The accident came when one of that country's notorious mini-bus taxis -- called a matatu -- veered off the road killing the cartoonist and another passenger. Ironically, the cartoonist had a comic strip called Driving Me Crazy that regularly featured the drivers of such vehicles.

He was based in Nairobi.

Odoi was born in Tarkwa, a mining town located in the western part of Ghana. He was the third of eight children, and the only son. He later claimed to have read a number of superhero books as a child, and cited Frank Frazetta, Harvey Kurtzman, Will Eisner and John Buscema among influences that included a healthy dose of fine art. Odoi was educated in the Ghanian capital city of Accra, including time spent learning medical art, and moved to Kenya in the late 1970s. He quickly found work at the Daily Nation, a leading newspaper which afforded him a daily showcase. He would go on to a variety of illustration and comics gigs, both for newspapers and for publishers.
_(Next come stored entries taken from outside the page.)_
reaction | equation | compartment | EC | gene rule | PMID
HMR_7335 | CMP-N-acetylneuraminate + l2fn2m2masn => CMP + H+ + keratan sulfate I biosynthesis, precursor 1 | Golgi apparatus | 2.4.99.6 | ST3GAL4 or ST3GAL3 | -
HMR_7336 | keratan sulfate I biosynthesis, precursor 1 + UDP-N-acetylglucosamine => H+ + keratan sulfate I biosynthesis, precursor 2 + UDP | Golgi apparatus | - | B3GNT7 or B3GNT2 or B4GAT1 or QTGAL or B3GNT4 or B3GNT3 | -
HMR_7337 | keratan sulfate I biosynthesis, precursor 2 + UDP-galactose => H+ + keratan sulfate I biosynthesis, precursor 3 + UDP | Golgi apparatus | - | B4GALT1 or B4GALT2 or B4GALT5 or B4GALT3 | -
HMR_7338 | keratan sulfate I biosynthesis, precursor 3 + UDP-N-acetylglucosamine => H+ + keratan sulfate I biosynthesis, precursor 4 + UDP | Golgi apparatus | - | B3GNT7 or B3GNT2 or B4GAT1 or QTGAL or B3GNT4 or B3GNT3 | -
HMR_7339 | keratan sulfate I biosynthesis, precursor 4 + PAPS => H+ + keratan sulfate I biosynthesis, precursor 5 + PAP | Golgi apparatus | 2.8.2.- | CHST2 | -
HMR_7340 | keratan sulfate I biosynthesis, precursor 5 + UDP-galactose => H+ + keratan sulfate I biosynthesis, precursor 6 + UDP | Golgi apparatus | - | B4GALT1 or B4GALT2 or B4GALT5 or B4GALT3 | -
HMR_7341 | keratan sulfate I biosynthesis, precursor 6 + UDP-N-acetylglucosamine => H+ + keratan sulfate I biosynthesis, precursor 7 + UDP | Golgi apparatus | - | B3GNT7 or B3GNT2 or B4GAT1 or QTGAL or B3GNT4 or B3GNT3 | -
HMR_7342 | keratan sulfate I biosynthesis, precursor 7 + PAPS => H+ + keratan sulfate I biosynthesis, precursor 8 + PAP | Golgi apparatus | 2.8.2.- | CHST2 | -
HMR_7343 | keratan sulfate I biosynthesis, precursor 8 + UDP-galactose => H+ + keratan sulfate I biosynthesis, precursor 9 + UDP | Golgi apparatus | - | B4GALT1 or B4GALT2 or B4GALT5 or B4GALT3 | -
HMR_7344 | keratan sulfate I biosynthesis, precursor 9 + UDP-N-acetylglucosamine => H+ + keratan sulfate I biosynthesis, precursor 10 + UDP | Golgi apparatus | - | B3GNT7 or B3GNT2 or B4GAT1 or QTGAL or B3GNT4 or B3GNT3 | -
HMR_7345 | keratan sulfate I biosynthesis, precursor 10 + PAPS => H+ + keratan sulfate I biosynthesis, precursor 11 + PAP | Golgi apparatus | 2.8.2.- | CHST2 | -
HMR_7346 | keratan sulfate I biosynthesis, precursor 11 + UDP-galactose => H+ + keratan sulfate I biosynthesis, precursor 12 + UDP | Golgi apparatus | - | B4GALT1 or B4GALT2 or B4GALT5 or B4GALT3 | -
HMR_7347 | keratan sulfate I biosynthesis, precursor 12 + UDP-N-acetylglucosamine => H+ + keratan sulfate I biosynthesis, precursor 13 + UDP | Golgi apparatus | - | B3GNT7 or B3GNT2 or B4GAT1 or QTGAL or B3GNT4 or B3GNT3 | -
HMR_7348 | keratan sulfate I biosynthesis, precursor 13 + PAPS => H+ + keratan sulfate I biosynthesis, precursor 14 + PAP | Golgi apparatus | 2.8.2.- | CHST2 | -
HMR_7349 | keratan sulfate I biosynthesis, precursor 14 + UDP-galactose => H+ + keratan sulfate I biosynthesis, precursor 15 + UDP | Golgi apparatus | - | B4GALT1 or B4GALT2 or B4GALT5 or B4GALT3 | -
HMR_7350 | keratan sulfate I biosynthesis, precursor 15 + UDP-N-acetylglucosamine => H+ + keratan sulfate I biosynthesis, precursor 16 + UDP | Golgi apparatus | - | B3GNT7 or B3GNT2 or B4GAT1 or QTGAL or B3GNT4 or B3GNT3 | -
HMR_7351 | keratan sulfate I biosynthesis, precursor 16 + PAPS => H+ + keratan sulfate I biosynthesis, precursor 17 + PAP | Golgi apparatus | 2.8.2.- | CHST2 | -
HMR_7352 | keratan sulfate I biosynthesis, precursor 17 + UDP-galactose => H+ + keratan sulfate I biosynthesis, precursor 18 + UDP | Golgi apparatus | - | B4GALT1 or B4GALT2 or B4GALT5 or B4GALT3 | -
HMR_7353 | keratan sulfate I biosynthesis, precursor 18 + UDP-N-acetylglucosamine => H+ + keratan sulfate I biosynthesis, precursor 19 + UDP | Golgi apparatus | - | B3GNT7 or B3GNT2 or B4GAT1 or QTGAL or B3GNT4 or B3GNT3 | -
HMR_7354 | keratan sulfate I biosynthesis, precursor 19 + PAPS => H+ + keratan sulfate I biosynthesis, precursor 20 + PAP | Golgi apparatus | 2.8.2.- | CHST2 | -
HMR_7355 | keratan sulfate I biosynthesis, precursor 20 + UDP-galactose => H+ + keratan sulfate I biosynthesis, precursor 21 + UDP | Golgi apparatus | - | B4GALT1 or B4GALT2 or B4GALT5 or B4GALT3 | -
HMR_7356 | keratan sulfate I biosynthesis, precursor 21 + UDP-N-acetylglucosamine => H+ + keratan sulfate I biosynthesis, precursor 22 + UDP | Golgi apparatus | - | B3GNT7 or B3GNT2 or B4GAT1 or QTGAL or B3GNT4 or B3GNT3 | -
HMR_7357 | keratan sulfate I biosynthesis, precursor 22 + PAPS => H+ + keratan sulfate I biosynthesis, precursor 23 + PAP | Golgi apparatus | 2.8.2.- | CHST2 | -
HMR_7358 | keratan sulfate I biosynthesis, precursor 23 + UDP-galactose => H+ + keratan sulfate I biosynthesis, precursor 24 + UDP | Golgi apparatus | - | B4GALT1 or B4GALT2 or B4GALT5 or B4GALT3 | -
HMR_7359 | keratan sulfate I biosynthesis, precursor 24 + UDP-N-acetylglucosamine => H+ + keratan sulfate I biosynthesis, precursor 25 + UDP | Golgi apparatus | - | B3GNT7 or B3GNT2 or B4GAT1 or QTGAL or B3GNT4 or B3GNT3 | -
HMR_7360 | keratan sulfate I biosynthesis, precursor 25 + PAPS => H+ + keratan sulfate I biosynthesis, precursor 26 + PAP | Golgi apparatus | 2.8.2.- | CHST2 | -
HMR_7361 | keratan sulfate I biosynthesis, precursor 26 + UDP-galactose => H+ + keratan sulfate I biosynthesis, precursor 27 + UDP | Golgi apparatus | - | B4GALT1 or B4GALT2 or B4GALT5 or B4GALT3 | -
HMR_7362 | keratan sulfate I biosynthesis, precursor 27 + UDP-N-acetylglucosamine => H+ + keratan sulfate I biosynthesis, precursor 28 + UDP | Golgi apparatus | - | B3GNT7 or B3GNT2 or B4GAT1 or QTGAL or B3GNT4 or B3GNT3 | -
HMR_7363 | keratan sulfate I biosynthesis, precursor 28 + PAPS => H+ + keratan sulfate I biosynthesis, precursor 29 + PAP | Golgi apparatus | 2.8.2.- | CHST2 | -
HMR_7364 | keratan sulfate I biosynthesis, precursor 29 + UDP-galactose => H+ + keratan sulfate I biosynthesis, precursor 30 + UDP | Golgi apparatus | - | B4GALT1 or B4GALT2 or B4GALT5 or B4GALT3 | -
HMR_7365 | keratan sulfate I biosynthesis, precursor 30 + UDP-N-acetylglucosamine => H+ + keratan sulfate I biosynthesis, precursor 31 + UDP | Golgi apparatus | - | B3GNT7 or B3GNT2 or B4GAT1 or QTGAL or B3GNT4 or B3GNT3 | -
HMR_7366 | keratan sulfate I biosynthesis, precursor 31 + PAPS => H+ + keratan sulfate I biosynthesis, precursor 32 + PAP | Golgi apparatus | 2.8.2.- | CHST2 | -
HMR_7367 | keratan sulfate I biosynthesis, precursor 32 + UDP-galactose => H+ + keratan sulfate I biosynthesis, precursor 33 + UDP | Golgi apparatus | - | B4GALT1 or B4GALT2 or B4GALT5 or B4GALT3 | -
HMR_7368 | keratan sulfate I biosynthesis, precursor 33 + UDP-N-acetylglucosamine => H+ + keratan sulfate I biosynthesis, precursor 34 + UDP | Golgi apparatus | - | B3GNT7 or B3GNT2 or B4GAT1 or QTGAL or B3GNT4 or B3GNT3 | -
HMR_7369 | keratan sulfate I biosynthesis, precursor 34 + PAPS => H+ + keratan sulfate I biosynthesis, precursor 35 + PAP | Golgi apparatus | 2.8.2.- | CHST2 | -
HMR_7370 | keratan sulfate I biosynthesis, precursor 35 + UDP-galactose => H+ + keratan sulfate I biosynthesis, precursor 36 + UDP | Golgi apparatus | - | B4GALT1 or B4GALT2 or B4GALT5 or B4GALT3 | -
HMR_7371 | keratan sulfate I biosynthesis, precursor 36 + PAPS => H+ + keratan sulfate I + PAP | Golgi apparatus | 2.8.2.17, 2.8.2.21 | CHST3 or CHST7 or CHST1 | -
HMR_7442 | CMP-N-acetylneuraminate + core 2 => CMP + H+ + keratan sulfate II biosynthesis, precursor 1 | Golgi apparatus | 2.4.99.4 | ST3GAL1 or ST3GAL4 or ST3GAL2 | -
HMR_7443 | keratan sulfate II biosynthesis, precursor 1 + UDP-galactose => H+ + keratan sulfate II biosynthesis, precursor 2 + UDP | Golgi apparatus | - | B4GALT1 or B4GALT2 or B4GALT5 or B4GALT3 | -
HMR_7444 | keratan sulfate II biosynthesis, precursor 2 + UDP-N-acetylglucosamine => H+ + keratan sulfate II biosynthesis, precursor 3 + UDP | Golgi apparatus | - | B3GNT7 or B3GNT2 or B4GAT1 or QTGAL or B3GNT4 or B3GNT3 | -
HMR_7445 | keratan sulfate II biosynthesis, precursor 3 + UDP-galactose => H+ + keratan sulfate II biosynthesis, precursor 4 + UDP | Golgi apparatus | - | B4GALT1 or B4GALT2 or B4GALT5 or B4GALT3 | -
HMR_7446 | keratan sulfate II biosynthesis, precursor 4 + UDP-N-acetylglucosamine => H+ + keratan sulfate II biosynthesis, precursor 5 + UDP | Golgi apparatus | - | B3GNT7 or B3GNT2 or B4GAT1 or QTGAL or B3GNT4 or B3GNT3 | -
HMR_7447 | keratan sulfate II biosynthesis, precursor 5 + PAPS => H+ + keratan sulfate II biosynthesis, precursor 6 + PAP | Golgi apparatus | 2.8.2.- | CHST2 | -
HMR_7448 | keratan sulfate II biosynthesis, precursor 6 + UDP-galactose => H+ + keratan sulfate II biosynthesis, precursor 7 + UDP | Golgi apparatus | - | B4GALT1 or B4GALT2 or B4GALT5 or B4GALT3 | -
HMR_7449 | keratan sulfate II biosynthesis, precursor 7 + UDP-N-acetylglucosamine => H+ + keratan sulfate II biosynthesis, precursor 8 + UDP | Golgi apparatus | - | B3GNT7 or B3GNT2 or B4GAT1 or QTGAL or B3GNT4 or B3GNT3 | -
HMR_7450 | keratan sulfate II biosynthesis, precursor 8 + PAPS => H+ + keratan sulfate II biosynthesis, precursor 9 + PAP | Golgi apparatus | 2.8.2.- | CHST2 | -
HMR_7451 | keratan sulfate II biosynthesis, precursor 9 + UDP-galactose => H+ + keratan sulfate II biosynthesis, precursor 10 + UDP | Golgi apparatus | - | B4GALT1 or B4GALT2 or B4GALT5 or B4GALT3 | -
HMR_7452 | keratan sulfate II biosynthesis, precursor 10 + PAPS => H+ + keratan sulfate II (core 2-linked) + PAP | Golgi apparatus | 2.8.2.17, 2.8.2.21 | CHST3 or CHST7 or CHST1 | -
HMR_7471 | core 4 + 2 UDP-galactose => 2 H+ + keratan sulfate II (core 4-linked), biosynthesis, precursor 1 + 2 UDP | Golgi apparatus | - | B4GALT1 or B4GALT2 or B4GALT5 or B4GALT3 | -
HMR_7472 | CMP-N-acetylneuraminate + keratan sulfate II (core 4-linked), biosynthesis, precursor 1 => CMP + H+ + keratan sulfate II (core 4-linked), biosynthesis, precursor 2 | Golgi apparatus | 2.4.99.4 | ST3GAL1 or ST3GAL4 or ST3GAL2 | -
HMR_7473 | keratan sulfate II (core 4-linked), biosynthesis, precursor 2 + UDP-N-acetylglucosamine => H+ + keratan sulfate II (core 4-linked), biosynthesis, precursor 3 + UDP | Golgi apparatus | - | B3GNT7 or B3GNT2 or B4GAT1 or QTGAL or B3GNT4 or B3GNT3 | -
HMR_7474 | keratan sulfate II (core 4-linked), biosynthesis, precursor 3 + UDP-galactose => H+ + keratan sulfate II (core 4-linked), biosynthesis, precursor 4 + UDP | Golgi apparatus | - | B4GALT1 or B4GALT2 or B4GALT5 or B4GALT3 | -
HMR_7475 | keratan sulfate II (core 4-linked), biosynthesis, precursor 4 + UDP-N-acetylglucosamine => H+ + keratan sulfate II (core 4-linked), biosynthesis, precursor 5 + UDP | Golgi apparatus | - | B3GNT7 or B3GNT2 or B4GAT1 or QTGAL or B3GNT4 or B3GNT3 | -
HMR_7476 | keratan sulfate II (core 4-linked), biosynthesis, precursor 5 + PAPS => H+ + keratan sulfate II (core 4-linked), biosynthesis, precursor 6 + PAP | Golgi apparatus | 2.8.2.- | CHST2 | -
HMR_7477 | keratan sulfate II (core 4-linked), biosynthesis, precursor 6 + UDP-galactose => H+ + keratan sulfate II (core 4-linked), biosynthesis, precursor 7 + UDP | Golgi apparatus | - | B4GALT1 or B4GALT2 or B4GALT5 or B4GALT3 | -
HMR_7478 | keratan sulfate II (core 4-linked), biosynthesis, precursor 7 + UDP-N-acetylglucosamine => H+ + keratan sulfate II (core 4-linked), biosynthesis, precursor 8 + UDP | Golgi apparatus | - | B3GNT7 or B3GNT2 or B4GAT1 or QTGAL or B3GNT4 or B3GNT3 | -
HMR_7479 | keratan sulfate II (core 4-linked), biosynthesis, precursor 8 + PAPS => H+ + keratan sulfate II (core 4-linked), biosynthesis, precursor 9 + PAP | Golgi apparatus | 2.8.2.- | CHST2 | -
HMR_7480 | keratan sulfate II (core 4-linked), biosynthesis, precursor 9 + UDP-galactose => H+ + keratan sulfate II (core 4-linked), biosynthesis, precursor 10 + UDP | Golgi apparatus | - | B4GALT1 or B4GALT2 or B4GALT5 or B4GALT3 | -
HMR_7481 | keratan sulfate II (core 4-linked), biosynthesis, precursor 10 + PAPS => H+ + keratan sulfate II (core 4-linked) + PAP | Golgi apparatus | 2.8.2.17, 2.8.2.21 | CHST3 or CHST7 or CHST1 | -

He worked in educational comics and books, and even spent three years as an illustration at the International Centre For Insect Physiology and Ecology, which he later called his most challenging job.

In terms of his comics, the cartoonist was perhaps best known for the series Golgoti, about a white man in Africa, and the adventure series Akokhan, about a superhero based on Ghanian folklore. A lengthy description of the superhero series can be read here. He was widely distributed and exhibited throughout the continent and also placed work in European publications and through the BBC.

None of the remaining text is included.